**What needs to be done:**
Restate the records so that not a single word differs.

**Material supplied:**
⁂
Cardiolipin Biosynthesis CL(16:1(9Z)/18:4(6Z,9Z,12Z,15Z)/20:3(11Z,14Z,17Z)/20:2(11Z,14Z)) (SMP0210514, PW212207)

Organism: Homo sapiens
Category: Metabolic

Reactions among these elements
1. Dihydroxyacetone phosphate + NADH => Glycerol 3-phosphate + NAD; catalysed by Glycerol-3-phosphate dehydrogenase [NAD(+)], cytoplasmic (GPD1)
2. LysoPA(16:1(9Z)/0:0) + Stearidonoyl-CoA => Coenzyme A + PA(16:1(9Z)/18:4(6Z,9Z,12Z,15Z)); catalysed by 1-Acyl-sn-glycerol-3-phosphate acyltransferase epsilon

Proteins
Glycerol-3-phosphate dehydrogenase [NAD(+)], cytoplasmic (GPD1, P21695); 1-Acyl-sn-glycerol-3-phosphate acyltransferase epsilon (AGPAT5, Q9NUQ2); Phosphatidate cytidylyltransferase 2 (CDS2, O95674); CDP-diacylglycerol--glycerol-3-phosphate 3-phosphatidyltransferase, mitochondrial (PGS1, Q32NB8); Phosphatidylglycerophosphatase and protein-tyrosine phosphatase 1 (PTPMT1, Q8WUK0); Cardiolipin synthase (CRLS1, Q9UJA2); Glycerol-3-phosphate acyltransferase

Genes in the diagram
GPAM

Metabolites
Coenzyme A; Cytidine monophosphate; Cytidine triphosphate; Dihydroxyacetone phosphate; Glycerol 3-phosphate; Hydrogen Ion; LysoPA(16:1(9Z)/0:0); NAD; NADH; PA(16:1(9Z)/18:4(6Z,9Z,12Z,15Z)); PG(16:0/16:0); Phosphate; Pyrophosphate; Stearidonoyl-CoA; Water

Summary
Cardiolipin (CL) is an important component of the inner mitochondrial membrane where it constitutes about 20% of the total lipid composition. It is essential for the optimal function of numerous enzymes that are involved in mitochondrial energy metabolism (Wikipedia). Cardiolipin biosynthesis occurs mainly in the mitochondria, but there also exists an alternative synthesis route for CDP-diacylglycerol that takes place in the endoplasmic reticulum. This second route may supplement this pathway. All membrane-localized enzymes are coloured dark green in the image. First, dihydroxyacetone phosphate (or glycerone phosphate) from glycolysis is used by the cytosolic enzyme glycerol-3-phosphate dehydrogenase [NAD(+)] to synthesize sn-glycerol 3-phosphate. Second, the mitochondrial outer membrane enzyme glycerol-3-phosphate acyltransferase esterifies an acyl-group to the sn-1 position of sn-glycerol 3-phosphate to form 1-acyl-sn-glycerol 3-phosphate (lysophosphatidic acid or LPA). Third, the enzyme 1-acyl-sn-glycerol-3-phosphate acyltransferase converts LPA into phosphatidic acid (PA or 1,2-diacyl-sn-glycerol 3-phosphate) by esterifying an acyl-group to the sn-2 position of the glycerol backbone. PA is then transferred to the inner mitochondrial membrane to continue cardiolipin synthesis. Fourth, magnesium-dependent phosphatidate cytidylyltransferase catalyzes the conversion of PA into CDP-diacylglycerol. Fifth, CDP-diacylglycerol--glycerol-3-phosphate 3-phosphatidyltransferase synthesizes phosphatidylglycerophosphate (PGP). Sixth, phosphatidylglycerophosphatase and protein-tyrosine phosphatase dephosphorylates PGP to form phosphatidylglycerol (PG). Last, cardiolipin synthase catalyzes the synthesis of cardiolipin by transferring a phosphatidyl group from a second CDP-diacylglycerol to PG. It requires a divalent metal cation cofactor.

References
PMID 16678169, PMID 21173190, PMID 22409430, PMID 18238778, PMID 24549054, PMID 7772607, PMID 14702039, PMID 17974005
⁂
**Output of the exercise:**
Cardiolipin Biosynthesis CL(16:1(9Z)/18:4(6Z,9Z,12Z,15Z)/20:3(11Z,14Z,17Z)/20:2(11Z,14Z)) (SMP0210514, PW212207)

Organism: Homo sapiens
Category: Metabolic

Reactions among these elements
1. Dihydroxyacetone phosphate + NADH => Glycerol 3-phosphate + NAD; catalysed by Glycerol-3-phosphate dehydrogenase [NAD(+)], cytoplasmic (GPD1)
2. LysoPA(16:1(9Z)/0:0) + Stearidonoyl-CoA => Coenzyme A + PA(16:1(9Z)/18:4(6Z,9Z,12Z,15Z)); catalysed by 1-Acyl-sn-glycerol-3-phosphate acyltransferase epsilon

Proteins
Glycerol-3-phosphate dehydrogenase [NAD(+)], cytoplasmic (GPD1, P21695); 1-Acyl-sn-glycerol-3-phosphate acyltransferase epsilon (AGPAT5, Q9NUQ2); Phosphatidate cytidylyltransferase 2 (CDS2, O95674); CDP-diacylglycerol--glycerol-3-phosphate 3-phosphatidyltransferase, mitochondrial (PGS1, Q32NB8); Phosphatidylglycerophosphatase and protein-tyrosine phosphatase 1 (PTPMT1, Q8WUK0); Cardiolipin synthase (CRLS1, Q9UJA2); Glycerol-3-phosphate acyltransferase

Genes in the diagram
GPAM

Metabolites
Coenzyme A; Cytidine monophosphate; Cytidine triphosphate; Dihydroxyacetone phosphate; Glycerol 3-phosphate; Hydrogen Ion; LysoPA(16:1(9Z)/0:0); NAD; NADH; PA(16:1(9Z)/18:4(6Z,9Z,12Z,15Z)); PG(16:0/16:0); Phosphate; Pyrophosphate; Stearidonoyl-CoA; Water

Summary
Cardiolipin (CL) is an important component of the inner mitochondrial membrane where it constitutes about 20% of the total lipid composition. It is essential for the optimal function of numerous enzymes that are involved in mitochondrial energy metabolism (Wikipedia). Cardiolipin biosynthesis occurs mainly in the mitochondria, but there also exists an alternative synthesis route for CDP-diacylglycerol that takes place in the endoplasmic reticulum. This second route may supplement this pathway. All membrane-localized enzymes are coloured dark green in the image. First, dihydroxyacetone phosphate (or glycerone phosphate) from glycolysis is used by the cytosolic enzyme glycerol-3-phosphate dehydrogenase [NAD(+)] to synthesize sn-glycerol 3-phosphate. Second, the mitochondrial outer membrane enzyme glycerol-3-phosphate acyltransferase esterifies an acyl-group to the sn-1 position of sn-glycerol 3-phosphate to form 1-acyl-sn-glycerol 3-phosphate (lysophosphatidic acid or LPA). Third, the enzyme 1-acyl-sn-glycerol-3-phosphate acyltransferase converts LPA into phosphatidic acid (PA or 1,2-diacyl-sn-glycerol 3-phosphate) by esterifying an acyl-group to the sn-2 position of the glycerol backbone. PA is then transferred to the inner mitochondrial membrane to continue cardiolipin synthesis. Fourth, magnesium-dependent phosphatidate cytidylyltransferase catalyzes the conversion of PA into CDP-diacylglycerol. Fifth, CDP-diacylglycerol--glycerol-3-phosphate 3-phosphatidyltransferase synthesizes phosphatidylglycerophosphate (PGP). Sixth, phosphatidylglycerophosphatase and protein-tyrosine phosphatase dephosphorylates PGP to form phosphatidylglycerol (PG). Last, cardiolipin synthase catalyzes the synthesis of cardiolipin by transferring a phosphatidyl group from a second CDP-diacylglycerol to PG. It requires a divalent metal cation cofactor.

References
PMID 16678169, PMID 21173190, PMID 22409430, PMID 18238778, PMID 24549054, PMID 7772607, PMID 14702039, PMID 17974005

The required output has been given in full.